An ASP.NET GitHub thread entitled “Epic: Eventing Framework in .NET 9” ignited an inferno of criticism for the usual reasons: Microsoft big-footing its own .NET OSS ecosystem, etc, etc…
A few years ago I would have cared about that, but this is simply in Microsoft’s nature - as I’ve written about here before. No amount of public venting of nerd rage or OSS community spirit is going to reach the top of the ivory tower over there. Only changes to Azure spend can make that happen.
If you want to play in the .NET ecosystem as an OSS project, a tool maker, etc - this is the price of admission. If Microsoft entering your space is enough to make you quit or enough to kill your business then you were never creative, determined, or passionate enough to succeed in the first place.

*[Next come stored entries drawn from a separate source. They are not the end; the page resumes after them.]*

Gene list: EIF2AK2
Organism: Homo sapiens
Source: Harmonizome dataset PhosphoSitePlus Substrates of Kinases
Set type: kinase
Association: substrate-kinase associations from low-throughput or high-throughput phosphoproteomics data
Measurement: association by data aggregation
eukaryotic translation initiation factor 2-alpha kinase 2. The protein encoded by this gene is a serine/threonine protein kinase that is activated by autophosphorylation after binding to dsRNA. The activated form of the encoded protein can phosphorylate translation initiation factor EIF2S1, which in turn inhibits protein synthesis. This protein is also activated by manganese ions and heparin. Three transcript variants encoding two different isoforms have been found for this gene. [provided by RefSeq, Oct 2011] (NCBI Entrez Gene Database, 5610)
Link: http://www.ncbi.nlm.nih.gov/gene/5610

Genes (8):
CDK1, EIF2AK2, EIF2S1, ILF3, IRS1, MAPT, PPP2R5A, TP53
Organism: Homo sapiens
Source: Harmonizome dataset HMDB Metabolites of Enzymes
Set type: metabolite
Association: protein-metabolite associations by manual literature curation
Measurement: association by literature curation

Genes (108):
CHPT1, PLCB2, RAF1, PLCZ1, PGS1, MOGAT1, CIT, PRKCE, PRKCQ, PRKD1, ROCK2, RASGRP2, ARHGEF28, UNC13A, PLCH1, PLPP1, DGAT2L6, MYO9B, PNLIPRP1, DGAT1, CDC42BPB, DGKE, CDC42BPA, PRKD3, PNPLA2,
ARHGAP29, PRKCB, BRAF, RASSF1, PNPLA4, STAC3, DAGLB, TRPC6, RASGRP4, DEF8, PLCB1, PLEKHM1, DGKA, CDIPT, UNC13B, PRKCD, PLCG1, TRPC7, MOGAT2, DAGLA, PRKD2, PLPP3, SGMS2, PLCB3, AKAP13,
ARHGEF2, DGKI, VAV3, AWAT2, LPL, TRPC3, PLCE1, CDS1, SGMS1, PLEKHM3, CDS2, GAL3ST1, PNLIPRP3, LIPC, PLCB4, LIPE, KSR1, PRKCZ, DGKB, PITPNM1, AWAT1, TNS2, AGK, MOGAT3, PLPP2,
PLCD4, PNPLA3, ARHGAP45, KSR2, PLCD1, SLC27A1, PLCD3, GMIP, PCYT1A, PRKCA, DGKH, DGKG, LIPG, RAPGEF2, PNLIP, PRKCI, ROCK1, LIPF, ARAF, CEL, DGKD, RASGRP1, CDC42BPG, UNC13C, DGAT2,
DGKQ, PLCH2, VAV2, PNLIPRP2, DGKK, PRKCH, PRKCG, PLCG2

Gene list: DG(22:5n6/0:0/18:4n3)
Link: http://www.hmdb.ca/metabolites/HMDB56361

Microsoft claims they’re working on this framework mostly just to improve Azure WebJobs and therefore this isn’t really a threat to MassTransit, Wolverine, MediatR, et al but I don’t believe that. Why make it an epic within ASP.NET, by far the most popular framework in the ecosystem, if you don’t intend to have third parties actually use it?
That aside, it’s not the reaction of the OSS producers or Microsoft on that thread I found interesting - it was the reaction of .NET OSS consumers that caught me by surprise.
Many .NET developers were vocally cheering on the destruction of these popular third party frameworks, as though having multiple, well-maintained tools was an inconvenience that needed solving.
Who are the .NET developers demanding that .NET destroy its own ecosystem and return to .NET to the uncompetitive, intellectual ghetto of yesteryear?